- 1-Acyl-sn-glycero-3-phosphoethanolamine (n-C18:1) + H2O -> sn-Glycero-3-phosphoethanolamine + H+ + octadecenoate (n-C18:1) in the cytosol. Lysophospholipase L1 (2-acylglycerophosphoethanolamine, n-C18:1) (EC 3.1.1.5), encoded by A17Q_RS00370 or WP_000487654.1.
- 1-Acyl-sn-glycero-3-phosphoglycerol (n-C12:0) + H2O -> laurate + Glycerophosphoglycerol + H+ in the cytosol. Lysophospholipase L1 (2-acylglycerophosphoglycerol, n-C12:0) (EC 3.1.1.5), encoded by WP_000487654.1 or A17Q_RS00370.
- Glycerophosphoglycerol + H2O -> Glycerol 3-phosphate + Glycerol + H+ in the cytosol. Glycerophosphodiester phosphodiesterase (Glycerophosphoglycerol) (EC 3.1.4.46), encoded by (WP_000073572.1 or WP_000779093.1 or A17Q_RS02350) or A17Q_RS08555.
- 1-Acyl-sn-glycero-3-phosphoglycerol (n-C14:0) + H2O -> Glycerophosphoglycerol + H+ + tetradecanoate (n-C14:0) in the cytosol. Lysophospholipase L1 (2-acylglycerophosphoglycerol, n-C14:0) (EC 3.1.1.5), encoded by WP_000487654.1 or A17Q_RS00370.
- 1-Acyl-sn-glycero-3-phosphoglycerol (n-C14:1) + H2O -> Glycerophosphoglycerol + H+ + tetradecenoate (n-C14:1) in the cytosol. Lysophospholipase L1 (2-acylglycerophosphoglycerol, n-C14:1) (EC 3.1.1.5), encoded by WP_000487654.1 or A17Q_RS00370.
- 1-Acyl-sn-glycero-3-phosphoglycerol (n-C16:0) + H2O -> Glycerophosphoglycerol + H+ + Hexadecanoate (n-C16:0) in the cytosol. Lysophospholipase L1 (2-acylglycerophosphoglycerol, n-C16:0) (EC 3.1.1.5), encoded by A17Q_RS00370 or WP_000487654.1.
- 1-Acyl-sn-glycero-3-phosphoglycerol (n-C16:1) + H2O -> Glycerophosphoglycerol + H+ + Hexadecenoate (n-C16:1) in the cytosol. Lysophospholipase L1 (2-acylglycerophosphoglycerol, n-C16:1) (EC 3.1.1.5), encoded by A17Q_RS00370 or WP_000487654.1.
- 1-Acyl-sn-glycero-3-phosphoglycerol (n-C18:0) + H2O -> Glycerophosphoglycerol + H+ + octadecanoate (n-C18:0) in the cytosol. Lysophospholipase L1 (2-acylglycerophosphoglycerol, n-C18:0) (EC 3.1.1.5), encoded by WP_000487654.1 or A17Q_RS00370.
- 1-Acyl-sn-glycero-3-phosphoglycerol (n-C18:1) + H2O -> Glycerophosphoglycerol + H+ + octadecenoate (n-C18:1) in the cytosol. Lysophospholipase L1 (2-acylglycerophosphoglycerol, n-C18:1) (EC 3.1.1.5), encoded by A17Q_RS00370 or WP_000487654.1.
- 2-dodecanoyl-sn-glycerol 3-phosphate + H2O -> laurate + Glycerol 3-phosphate + 2 H+ in the cytosol. Lysophospholipase L2 (2-acylglycerophosphotidate, n-C12:0) (EC 3.1.1.5), encoded by WP_000487654.1 or A17Q_RS00370.
- 2-tetradecanoyl-sn-glycerol 3-phosphate + H2O -> Glycerol 3-phosphate + 2 H+ + tetradecanoate (n-C14:0) in the cytosol. Lysophospholipase L2 (2-acylglycerophosphotidate, n-C14:0) (EC 3.1.1.5), encoded by WP_000487654.1 or A17Q_RS00370.
- 2-tetradec-7-enoyl-sn-glycerol 3-phosphate + H2O -> Glycerol 3-phosphate + 2 H+ + tetradecenoate (n-C14:1) in the cytosol. Lysophospholipase L2 (2-acylglycerophosphotidate, n-C14:1) (EC 3.1.1.5), encoded by A17Q_RS00370 or WP_000487654.1.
-.-.-
§ **Exercise description**: Run a filter over the data above and keep each line that contains the word "tetradecenoate".

§ **Solved exercise**:
- 1-Acyl-sn-glycero-3-phosphoglycerol (n-C14:1) + H2O -> Glycerophosphoglycerol + H+ + tetradecenoate (n-C14:1) in the cytosol. Lysophospholipase L1 (2-acylglycerophosphoglycerol, n-C14:1) (EC 3.1.1.5), encoded by WP_000487654.1 or A17Q_RS00370.
- 2-tetradec-7-enoyl-sn-glycerol 3-phosphate + H2O -> Glycerol 3-phosphate + 2 H+ + tetradecenoate (n-C14:1) in the cytosol. Lysophospholipase L2 (2-acylglycerophosphotidate, n-C14:1) (EC 3.1.1.5), encoded by A17Q_RS00370 or WP_000487654.1.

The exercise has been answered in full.